[Source records]

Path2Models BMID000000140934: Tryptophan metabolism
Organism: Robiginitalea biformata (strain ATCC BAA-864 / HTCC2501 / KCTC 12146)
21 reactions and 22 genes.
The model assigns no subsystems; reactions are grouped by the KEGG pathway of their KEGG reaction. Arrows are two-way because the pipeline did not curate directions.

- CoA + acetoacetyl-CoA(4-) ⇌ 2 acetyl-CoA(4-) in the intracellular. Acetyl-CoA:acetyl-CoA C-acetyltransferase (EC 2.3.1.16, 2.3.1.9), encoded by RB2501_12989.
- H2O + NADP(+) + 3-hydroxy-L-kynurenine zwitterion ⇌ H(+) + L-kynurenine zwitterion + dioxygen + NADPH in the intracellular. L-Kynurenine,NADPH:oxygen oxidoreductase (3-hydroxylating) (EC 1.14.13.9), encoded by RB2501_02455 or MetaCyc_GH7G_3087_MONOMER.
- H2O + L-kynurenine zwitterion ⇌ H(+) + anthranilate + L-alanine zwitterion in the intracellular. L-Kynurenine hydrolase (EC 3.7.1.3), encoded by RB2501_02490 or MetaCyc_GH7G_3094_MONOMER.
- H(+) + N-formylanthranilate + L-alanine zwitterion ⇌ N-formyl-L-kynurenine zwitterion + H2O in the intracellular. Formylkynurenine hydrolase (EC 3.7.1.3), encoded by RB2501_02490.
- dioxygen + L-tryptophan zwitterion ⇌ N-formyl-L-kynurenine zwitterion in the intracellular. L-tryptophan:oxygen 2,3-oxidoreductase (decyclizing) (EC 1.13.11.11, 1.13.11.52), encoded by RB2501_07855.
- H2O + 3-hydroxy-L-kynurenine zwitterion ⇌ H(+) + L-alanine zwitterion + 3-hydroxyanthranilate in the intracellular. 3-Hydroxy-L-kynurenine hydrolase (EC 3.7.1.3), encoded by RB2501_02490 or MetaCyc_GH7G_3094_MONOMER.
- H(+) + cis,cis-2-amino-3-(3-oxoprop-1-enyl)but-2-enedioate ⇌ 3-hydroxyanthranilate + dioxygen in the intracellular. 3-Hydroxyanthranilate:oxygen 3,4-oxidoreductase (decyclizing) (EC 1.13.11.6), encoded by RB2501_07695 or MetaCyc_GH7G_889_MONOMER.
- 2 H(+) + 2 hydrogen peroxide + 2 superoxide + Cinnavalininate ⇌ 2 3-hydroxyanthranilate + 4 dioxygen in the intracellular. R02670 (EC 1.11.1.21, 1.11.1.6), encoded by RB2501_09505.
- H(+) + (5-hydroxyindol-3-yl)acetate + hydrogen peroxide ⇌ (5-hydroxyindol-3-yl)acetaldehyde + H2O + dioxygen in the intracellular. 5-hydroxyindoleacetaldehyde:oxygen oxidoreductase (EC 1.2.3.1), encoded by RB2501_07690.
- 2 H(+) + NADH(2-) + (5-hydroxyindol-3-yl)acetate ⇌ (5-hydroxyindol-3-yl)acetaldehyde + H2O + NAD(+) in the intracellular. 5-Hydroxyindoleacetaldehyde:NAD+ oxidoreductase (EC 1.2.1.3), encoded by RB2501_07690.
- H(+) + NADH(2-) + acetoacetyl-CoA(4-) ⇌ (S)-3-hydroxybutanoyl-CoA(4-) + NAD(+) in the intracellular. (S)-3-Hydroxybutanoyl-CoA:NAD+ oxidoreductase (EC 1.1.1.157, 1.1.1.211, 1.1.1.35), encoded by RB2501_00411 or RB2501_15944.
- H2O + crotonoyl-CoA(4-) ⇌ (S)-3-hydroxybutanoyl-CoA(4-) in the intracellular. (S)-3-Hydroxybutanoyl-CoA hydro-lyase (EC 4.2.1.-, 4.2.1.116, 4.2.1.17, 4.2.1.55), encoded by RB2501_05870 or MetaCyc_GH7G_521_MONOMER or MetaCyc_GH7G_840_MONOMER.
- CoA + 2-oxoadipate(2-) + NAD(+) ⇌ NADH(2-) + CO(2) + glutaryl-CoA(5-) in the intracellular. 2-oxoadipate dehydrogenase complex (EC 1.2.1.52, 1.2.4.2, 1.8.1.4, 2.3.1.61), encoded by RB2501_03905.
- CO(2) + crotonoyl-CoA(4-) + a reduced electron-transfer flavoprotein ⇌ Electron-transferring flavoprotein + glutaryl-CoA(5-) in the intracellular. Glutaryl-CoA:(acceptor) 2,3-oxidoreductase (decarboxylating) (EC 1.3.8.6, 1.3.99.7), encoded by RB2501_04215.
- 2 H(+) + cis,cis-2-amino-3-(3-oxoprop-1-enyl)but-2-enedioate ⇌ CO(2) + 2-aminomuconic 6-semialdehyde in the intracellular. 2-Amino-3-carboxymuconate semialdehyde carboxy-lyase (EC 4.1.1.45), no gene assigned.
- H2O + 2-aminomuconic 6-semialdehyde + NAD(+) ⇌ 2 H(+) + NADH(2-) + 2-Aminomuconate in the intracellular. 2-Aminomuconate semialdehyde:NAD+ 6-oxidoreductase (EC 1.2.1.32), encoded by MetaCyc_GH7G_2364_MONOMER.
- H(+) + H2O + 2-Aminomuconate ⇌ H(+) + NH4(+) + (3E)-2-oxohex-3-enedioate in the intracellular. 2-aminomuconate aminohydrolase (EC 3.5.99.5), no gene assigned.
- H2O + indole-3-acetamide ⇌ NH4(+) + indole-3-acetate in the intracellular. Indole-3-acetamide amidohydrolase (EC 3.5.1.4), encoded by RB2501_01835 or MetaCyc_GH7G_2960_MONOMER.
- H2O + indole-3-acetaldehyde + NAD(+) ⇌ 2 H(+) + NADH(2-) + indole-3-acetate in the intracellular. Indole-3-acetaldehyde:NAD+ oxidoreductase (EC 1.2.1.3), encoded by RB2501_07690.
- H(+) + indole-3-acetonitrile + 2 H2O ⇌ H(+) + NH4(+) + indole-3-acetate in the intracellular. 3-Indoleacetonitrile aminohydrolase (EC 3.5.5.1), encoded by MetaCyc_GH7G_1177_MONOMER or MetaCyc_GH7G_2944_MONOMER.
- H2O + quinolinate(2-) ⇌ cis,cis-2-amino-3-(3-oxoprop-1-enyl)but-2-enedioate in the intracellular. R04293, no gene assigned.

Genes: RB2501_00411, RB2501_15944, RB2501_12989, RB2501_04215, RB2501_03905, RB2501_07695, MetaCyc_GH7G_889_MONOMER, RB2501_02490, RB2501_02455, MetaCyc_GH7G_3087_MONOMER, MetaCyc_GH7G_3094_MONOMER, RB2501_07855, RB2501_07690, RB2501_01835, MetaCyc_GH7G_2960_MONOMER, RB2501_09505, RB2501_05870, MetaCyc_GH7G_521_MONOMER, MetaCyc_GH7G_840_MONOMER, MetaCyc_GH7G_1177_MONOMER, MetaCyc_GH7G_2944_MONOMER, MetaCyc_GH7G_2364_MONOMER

◆ **Activity**: Nothing but the lines from the one containing "- H(+) + H2O + 2-Aminomuconate" to the end of the entries belongs in the answer, and each must match exactly.

◆ **Answer box**:
- H(+) + H2O + 2-Aminomuconate ⇌ H(+) + NH4(+) + (3E)-2-oxohex-3-enedioate in the intracellular. 2-aminomuconate aminohydrolase (EC 3.5.99.5), no gene assigned.
- H2O + indole-3-acetamide ⇌ NH4(+) + indole-3-acetate in the intracellular. Indole-3-acetamide amidohydrolase (EC 3.5.1.4), encoded by RB2501_01835 or MetaCyc_GH7G_2960_MONOMER.
- H2O + indole-3-acetaldehyde + NAD(+) ⇌ 2 H(+) + NADH(2-) + indole-3-acetate in the intracellular. Indole-3-acetaldehyde:NAD+ oxidoreductase (EC 1.2.1.3), encoded by RB2501_07690.
- H(+) + indole-3-acetonitrile + 2 H2O ⇌ H(+) + NH4(+) + indole-3-acetate in the intracellular. 3-Indoleacetonitrile aminohydrolase (EC 3.5.5.1), encoded by MetaCyc_GH7G_1177_MONOMER or MetaCyc_GH7G_2944_MONOMER.
- H2O + quinolinate(2-) ⇌ cis,cis-2-amino-3-(3-oxoprop-1-enyl)but-2-enedioate in the intracellular. R04293, no gene assigned.

Genes: RB2501_00411, RB2501_15944, RB2501_12989, RB2501_04215, RB2501_03905, RB2501_07695, MetaCyc_GH7G_889_MONOMER, RB2501_02490, RB2501_02455, MetaCyc_GH7G_3087_MONOMER, MetaCyc_GH7G_3094_MONOMER, RB2501_07855, RB2501_07690, RB2501_01835, MetaCyc_GH7G_2960_MONOMER, RB2501_09505, RB2501_05870, MetaCyc_GH7G_521_MONOMER, MetaCyc_GH7G_840_MONOMER, MetaCyc_GH7G_1177_MONOMER, MetaCyc_GH7G_2944_MONOMER, MetaCyc_GH7G_2364_MONOMER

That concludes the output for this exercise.